Прайс слышала от кого-то, что в начале лета на финско-советской границе свирепствуют комары. И она купила средство от комаров.
Главой службы МИ-6 в Москве был виконт (а позже граф) Рой Аскот — шпион, возможно, самых голубых кровей, какого только производила на свет Британия. Его прадед был когда-то премьер-министром. Дед с отцовской стороны, в честь которого его назвали, был ученым и юристом, одним из ярчайших представителей своего поколения, и погиб на Первой мировой войне. Его отец — второй граф — служил в колониальной администрации. Обычно люди или пресмыкаются перед аристократами, или предпочитают не замечать их родовитости. Принадлежность к высшей знати — хорошее прикрытие для шпионской деятельности, и виконт Аскот оказался исключительно хорошим шпионом. Поступив на службу в МИ-6 в 1980 году, он выучил русский язык и в 1983 году в возрасте тридцати одного года был откомандирован в Москву.

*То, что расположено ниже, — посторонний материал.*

Pathway: Thiamine metabolism - Thermocoleostomius sinensis
KEGG pathway tsin00730
Organism: Thermocoleostomius sinensis (Prokaryotes > Bacteria > Cyanobacteriota > Thermocoleostomius)
Class: Metabolism > Metabolism of cofactors and vitamins

[Thiamine biosynthesis, prokaryotes, AIR (+ DXP/tyrosine) => TMP/TPP (module M00127, partly present)]
Step 1: Sulfur-carrier protein => Adenylyl-[sulfur-carrier protein]. Reaction R07459. No gene of this genome is placed on this step.
Step 2: Adenylyl-[sulfur-carrier protein] => Thiocarboxy-[sulfur-carrier protein]. Reaction R07461. No gene of this genome is placed on this step.
Step 3: New starting compound: L-Tyrosine => Iminoglycine. Reaction R10246. No gene of this genome is placed on this step.
Step 4: 1-Deoxy-D-xylulose 5-phosphate + Iminoglycine + Thiocarboxy-[sulfur-carrier protein] => 2-[(2R,5Z)-2-Carboxy-4-methylthiazol-5(2H)-ylidene]ethyl phosphate. 1-Deoxy-D-xylulose 5-phosphate + Iminoglycine + Thiocarboxy-[sulfur-carrier protein] <=> 2-[(2R,5Z)-2-Carboxy-4-methylthiazol-5(2H)-ylidene]ethyl phosphate + Sulfur-carrier protein + 2 H2O (R10247, EC 2.8.1.10). Catalysed by thiazole synthase: OXH18_15640.
Step 5: 2-[(2R,5Z)-2-Carboxy-4-methylthiazol-5(2H)-ylidene]ethyl phosphate => 2-(2-Carboxy-4-methylthiazol-5-yl)ethyl phosphate. Reaction R09977. No gene of this genome is placed on this step.
Step 6: New starting compound: Aminoimidazole ribotide => 4-Amino-2-methyl-5-(phosphooxymethyl)pyrimidine. Aminoimidazole ribotide + S-Adenosyl-L-methionine <=> 4-Amino-2-methyl-5-(phosphooxymethyl)pyrimidine + 5'-Deoxyadenosine + L-Methionine + Formate + CO (R03472, EC 4.1.99.17). Catalysed by phosphomethylpyrimidine synthase: thiC (OXH18_19570).
Step 7: 4-Amino-2-methyl-5-(phosphooxymethyl)pyrimidine => 4-Amino-5-hydroxymethyl-2-methylpyrimidine diphosphate. ATP + 4-Amino-2-methyl-5-(phosphooxymethyl)pyrimidine <=> ADP + 4-Amino-5-hydroxymethyl-2-methylpyrimidine diphosphate (R04509, EC 2.7.4.7). Catalysed by hydroxymethylpyrimidine/phosphomethylpyrimidine kinase: thiD (OXH18_15925).
Step 8: 4-Amino-5-hydroxymethyl-2-methylpyrimidine diphosphate + 2-(2-Carboxy-4-methylthiazol-5-yl)ethyl phosphate => Thiamin monophosphate. 4-Amino-5-hydroxymethyl-2-methylpyrimidine diphosphate + 2-(2-Carboxy-4-methylthiazol-5-yl)ethyl phosphate <=> Thiamin monophosphate + Diphosphate + CO2 (R10712, EC 2.5.1.3). Catalysed by thiamine-phosphate pyrophosphorylase: OXH18_21880.
Step 9: Thiamin monophosphate => Thiamin diphosphate. ATP + Thiamin monophosphate <=> ADP + Thiamin diphosphate (R00617, EC 2.7.4.16). Catalysed by thiamine-monophosphate kinase: thiL (OXH18_14560).

[Thiamine salvage pathway, HMP/HET => TMP (module M00899, partly present)]
Step 1: 5-(2-Hydroxyethyl)-4-methylthiazole => 4-Methyl-5-(2-phosphooxyethyl)thiazole. Reaction R04448. No gene of this genome is placed on this step.
Step 2: New starting compound: 4-Amino-5-hydroxymethyl-2-methylpyrimidine => 4-Amino-2-methyl-5-(phosphooxymethyl)pyrimidine. ATP + 4-Amino-5-hydroxymethyl-2-methylpyrimidine <=> ADP + 4-Amino-2-methyl-5-(phosphooxymethyl)pyrimidine (R03471, EC 2.7.1.49). Catalysed by hydroxymethylpyrimidine/phosphomethylpyrimidine kinase: thiD.
Step 3: 4-Amino-2-methyl-5-(phosphooxymethyl)pyrimidine => 4-Amino-5-hydroxymethyl-2-methylpyrimidine diphosphate. Reaction R04509 (thiD), as in step 7 of module M00127.
Step 4: 4-Amino-5-hydroxymethyl-2-methylpyrimidine diphosphate + 4-Methyl-5-(2-phosphooxyethyl)thiazole => Thiamin monophosphate. 4-Amino-5-hydroxymethyl-2-methylpyrimidine diphosphate + 4-Methyl-5-(2-phosphooxyethyl)thiazole <=> Diphosphate + Thiamin monophosphate (R03223, EC 2.5.1.3). Catalysed by thiamine-phosphate pyrophosphorylase: OXH18_21880.

[Further reactions]
* Thiamin monophosphate => Thiamine. Thiamin monophosphate + H2O <=> Thiamine + Orthophosphate (R02135, EC 3.1.3.1, 3.1.3.100). Catalysed by alkaline phosphatase: OXH18_03425; ribosome biogenesis GTPase / thiamine phosphate phosphatase: rsgA (OXH18_19095), rsgA (OXH18_20010).
* Thiamin diphosphate => Thiamin monophosphate. Thiamin diphosphate + H2O <=> Thiamin monophosphate + Orthophosphate (R00615, EC 3.6.1.-). Catalysed by ribosome biogenesis GTPase / thiamine phosphate phosphatase: rsgA.
* Thiamin diphosphate => Thiamin triphosphate. Thiamin diphosphate + ADP <=> Thiamin triphosphate + AMP (R11319, EC 2.7.4.3). Catalysed by adenylate kinase: OXH18_03580.
* Thiamine => 4-Amino-5-hydroxymethyl-2-methylpyrimidine + 5-(2-Hydroxyethyl)-4-methylthiazole. Thiamine + H2O <=> 4-Amino-5-hydroxymethyl-2-methylpyrimidine + 5-(2-Hydroxyethyl)-4-methylthiazole + H+ (R02133, EC 3.5.99.2). Catalysed by thiaminase (transcriptional activator TenA): OXH18_23925.
* N-Formyl-4-amino-5-aminomethyl-2-methylpyrimidine => 4-Amino-5-aminomethyl-2-methylpyrimidine. N-Formyl-4-amino-5-aminomethyl-2-methylpyrimidine + H2O <=> 4-Amino-5-aminomethyl-2-methylpyrimidine + Formate (R11313, EC 3.5.1.-). Catalysed by formylaminopyrimidine deformylase / aminopyrimidine aminohydrolase: OXH18_21055.
* 4-Amino-5-aminomethyl-2-methylpyrimidine => 4-Amino-5-hydroxymethyl-2-methylpyrimidine. 4-Amino-5-aminomethyl-2-methylpyrimidine + H2O <=> 4-Amino-5-hydroxymethyl-2-methylpyrimidine + Ammonia (R09993, EC 3.5.99.2, 3.5.99.-). Catalysed by thiaminase (transcriptional activator TenA): OXH18_23925; formylaminopyrimidine deformylase / aminopyrimidine aminohydrolase: OXH18_21055.
* D-Glyceraldehyde 3-phosphate + Pyruvate => 1-Deoxy-D-xylulose 5-phosphate. Pyruvate + D-Glyceraldehyde 3-phosphate <=> 1-Deoxy-D-xylulose 5-phosphate + CO2 (R05636, EC 2.2.1.7). Catalysed by 1-deoxy-D-xylulose-5-phosphate synthase: dxs (OXH18_25030).
* [Enzyme]-cysteine + L-Cysteine => [Enzyme]-S-sulfanylcysteine. [Enzyme]-cysteine + L-Cysteine <=> [Enzyme]-S-sulfanylcysteine + L-Alanine (R07460, EC 2.8.1.7). Catalysed by cysteine desulfurase: nifS (OXH18_14630), OXH18_02385, OXH18_03460.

Перед отъездом из Британии Аскот и его жена Каролина прошли необходимый инструктаж: их ознакомили с операцией «Пимлико». Жены сотрудников считались дополнительными (неоплачиваемыми) помощниками службы МИ-6, и, когда нужно, их тоже посвящали в очень важные секреты. Виконтесса Каролина Аскот, дочь архитектора, была женщиной эрудированной, изобретательной и непоколебимо осмотрительной. Аскотам показали фотографию Гордиевского и заставили запомнить наизусть план действий, связанных с «моментальной передачей» и с эксфильтрацией. О Гордиевском (не называя его фамилии) и о том, где он может находиться и что может делать, им рассказала сама Вероника Прайс. Все называли его просто Пимлико. Виконтесса вспоминала: «Вероника будто сошла со страниц Джона Ле Карре. Судя по выражению ее лица, по тому, как она рассказывала об этом человеке, это был настоящий герой. Она открыто восхищалась им и считала его единственным в своем роде. Она сказала нам: „Пимлико — совершенно замечательный человек“».
За предыдущие два года, проведенные в Москве, Аскоты несколько раз ездили на автомобиле в Хельсинки и обратно, чтобы лучше ознакомиться и с маршрутом, и с местом встречи. О плане побега в Москве знали всего пять человек: Аскот с женой, его заместитель Артур Джи — опытный сотрудник, которому вскоре предстояло сменить Аскота на посту резидента, — и его жена Рейчел, а также секретарь службы МИ-6 Вайолет Чэпмен. Все пятеро жили в многоэтажном доме, специально отведенном для иностранцев, на Кутузовском проспекте. Раз в месяц кто-нибудь из них отправлялся на Центральный рынок — высматривать там человека с сумкой от Safeway. Всякий раз, когда Гордиевский приезжал домой в отпуск, и на протяжении нескольких недель до и после его приезда кто-нибудь из этих сотрудников проверял место подачи условного сигнала перед булочной на другой стороне проспекта — каждый вечер, в любую погоду. Сменяя друг друга, они нарочно не соблюдали никакого определенного порядка. Вайолет могла видеть место подачи сигнала прямо из окна на лестничной клетке рядом со своей квартирой. Аскот и Джи, когда подходила их очередь, или наведывались туда пешком, или проезжали мимо на машине, по пути с работы домой. «Нам приходилось пускаться на разные хитрости, чтобы со стороны нельзя было заметить никаких закономерностей нашего появления у булочной, потому что мы все время помнили о том, что за нами подглядывают и нас подслушивают. Можете представить себе, сколько нам понадобилось разыграть в лицах нарочно сочиненных и нарочно прерванных диалогов, чтобы оправдать повторение одного и того же маневра и чтобы он выглядел естественно». У всех членов команды хранился целый запас шоколада — для подачи ответного сигнала. «В карманах пальто, в сумочках и бардачках скапливались огромные количества несвежих, так и не съеденных шоколадок». Аскот на всю жизнь возненавидел батончики KitKat.